> _Exercise details_: From the line containing "reaction | equation" down to the line containing "GALS3: a-galactosidase (melibiose)" in the records below, reproduce every line exactly, ends included, and omit all others.

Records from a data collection

☆ ☆ ☆

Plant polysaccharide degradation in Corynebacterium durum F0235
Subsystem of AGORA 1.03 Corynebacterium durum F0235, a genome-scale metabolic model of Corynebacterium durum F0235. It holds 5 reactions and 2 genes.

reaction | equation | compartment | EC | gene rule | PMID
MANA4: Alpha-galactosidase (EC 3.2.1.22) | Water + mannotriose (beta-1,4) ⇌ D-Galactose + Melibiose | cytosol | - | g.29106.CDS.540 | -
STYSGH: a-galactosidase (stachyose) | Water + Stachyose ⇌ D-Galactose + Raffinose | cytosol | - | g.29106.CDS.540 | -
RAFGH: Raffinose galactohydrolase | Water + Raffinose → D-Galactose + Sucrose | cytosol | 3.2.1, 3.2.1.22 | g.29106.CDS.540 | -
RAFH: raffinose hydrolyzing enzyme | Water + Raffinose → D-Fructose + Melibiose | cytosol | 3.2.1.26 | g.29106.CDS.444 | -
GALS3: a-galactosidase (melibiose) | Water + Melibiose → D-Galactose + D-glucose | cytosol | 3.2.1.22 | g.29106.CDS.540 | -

☆ ☆ ☆

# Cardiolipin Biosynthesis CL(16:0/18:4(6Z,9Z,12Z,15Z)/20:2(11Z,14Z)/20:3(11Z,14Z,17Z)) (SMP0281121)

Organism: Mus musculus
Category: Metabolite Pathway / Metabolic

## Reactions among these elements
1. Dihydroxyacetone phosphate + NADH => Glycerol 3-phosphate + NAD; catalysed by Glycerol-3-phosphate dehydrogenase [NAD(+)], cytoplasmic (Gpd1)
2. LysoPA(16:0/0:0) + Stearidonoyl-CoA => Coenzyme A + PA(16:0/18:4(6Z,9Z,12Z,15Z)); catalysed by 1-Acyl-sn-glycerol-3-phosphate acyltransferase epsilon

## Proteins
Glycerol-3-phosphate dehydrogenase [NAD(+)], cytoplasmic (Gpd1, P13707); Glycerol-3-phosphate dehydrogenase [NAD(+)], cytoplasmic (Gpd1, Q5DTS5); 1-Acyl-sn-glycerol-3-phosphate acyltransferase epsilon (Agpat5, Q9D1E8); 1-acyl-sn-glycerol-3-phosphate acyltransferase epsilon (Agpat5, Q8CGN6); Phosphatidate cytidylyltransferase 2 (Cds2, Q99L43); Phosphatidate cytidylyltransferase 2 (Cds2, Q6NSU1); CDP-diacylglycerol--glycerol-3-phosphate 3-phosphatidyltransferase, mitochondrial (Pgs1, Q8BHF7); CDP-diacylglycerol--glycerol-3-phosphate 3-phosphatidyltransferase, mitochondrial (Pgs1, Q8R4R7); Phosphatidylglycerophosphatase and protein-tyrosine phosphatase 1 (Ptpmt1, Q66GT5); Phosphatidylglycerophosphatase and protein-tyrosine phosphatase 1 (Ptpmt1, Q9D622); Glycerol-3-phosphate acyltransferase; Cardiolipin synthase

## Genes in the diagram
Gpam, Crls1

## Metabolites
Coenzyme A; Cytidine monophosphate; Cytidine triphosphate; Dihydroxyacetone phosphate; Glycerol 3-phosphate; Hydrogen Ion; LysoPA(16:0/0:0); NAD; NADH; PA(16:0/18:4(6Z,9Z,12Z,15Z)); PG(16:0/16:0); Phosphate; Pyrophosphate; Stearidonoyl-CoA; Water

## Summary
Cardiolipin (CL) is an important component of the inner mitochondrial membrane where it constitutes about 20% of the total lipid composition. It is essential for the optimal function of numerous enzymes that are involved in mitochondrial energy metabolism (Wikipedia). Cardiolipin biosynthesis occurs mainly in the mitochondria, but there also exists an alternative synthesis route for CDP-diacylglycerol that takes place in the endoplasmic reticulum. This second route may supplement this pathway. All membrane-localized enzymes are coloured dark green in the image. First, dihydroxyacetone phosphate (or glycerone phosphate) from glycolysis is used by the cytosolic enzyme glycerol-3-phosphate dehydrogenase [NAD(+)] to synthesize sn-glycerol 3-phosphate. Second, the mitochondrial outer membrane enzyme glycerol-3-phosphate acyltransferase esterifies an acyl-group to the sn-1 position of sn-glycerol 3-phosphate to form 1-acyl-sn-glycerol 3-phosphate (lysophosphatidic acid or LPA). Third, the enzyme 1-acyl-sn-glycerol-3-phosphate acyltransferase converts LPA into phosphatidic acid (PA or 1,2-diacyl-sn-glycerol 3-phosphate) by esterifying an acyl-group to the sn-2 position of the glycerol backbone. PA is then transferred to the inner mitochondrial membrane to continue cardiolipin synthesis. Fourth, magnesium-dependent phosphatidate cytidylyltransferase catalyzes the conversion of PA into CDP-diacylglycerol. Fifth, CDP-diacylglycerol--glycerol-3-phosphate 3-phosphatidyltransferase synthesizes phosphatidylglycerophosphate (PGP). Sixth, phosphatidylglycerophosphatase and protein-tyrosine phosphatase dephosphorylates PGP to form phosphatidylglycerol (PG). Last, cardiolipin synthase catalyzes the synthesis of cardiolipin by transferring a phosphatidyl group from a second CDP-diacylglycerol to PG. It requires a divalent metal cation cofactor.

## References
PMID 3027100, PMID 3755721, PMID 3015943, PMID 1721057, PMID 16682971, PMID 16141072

☆ ☆ ☆

> _Task result_:
reaction | equation | compartment | EC | gene rule | PMID
MANA4: Alpha-galactosidase (EC 3.2.1.22) | Water + mannotriose (beta-1,4) ⇌ D-Galactose + Melibiose | cytosol | - | g.29106.CDS.540 | -
STYSGH: a-galactosidase (stachyose) | Water + Stachyose ⇌ D-Galactose + Raffinose | cytosol | - | g.29106.CDS.540 | -
RAFGH: Raffinose galactohydrolase | Water + Raffinose → D-Galactose + Sucrose | cytosol | 3.2.1, 3.2.1.22 | g.29106.CDS.540 | -
RAFH: raffinose hydrolyzing enzyme | Water + Raffinose → D-Fructose + Melibiose | cytosol | 3.2.1.26 | g.29106.CDS.444 | -
GALS3: a-galactosidase (melibiose) | Water + Melibiose → D-Galactose + D-glucose | cytosol | 3.2.1.22 | g.29106.CDS.540 | -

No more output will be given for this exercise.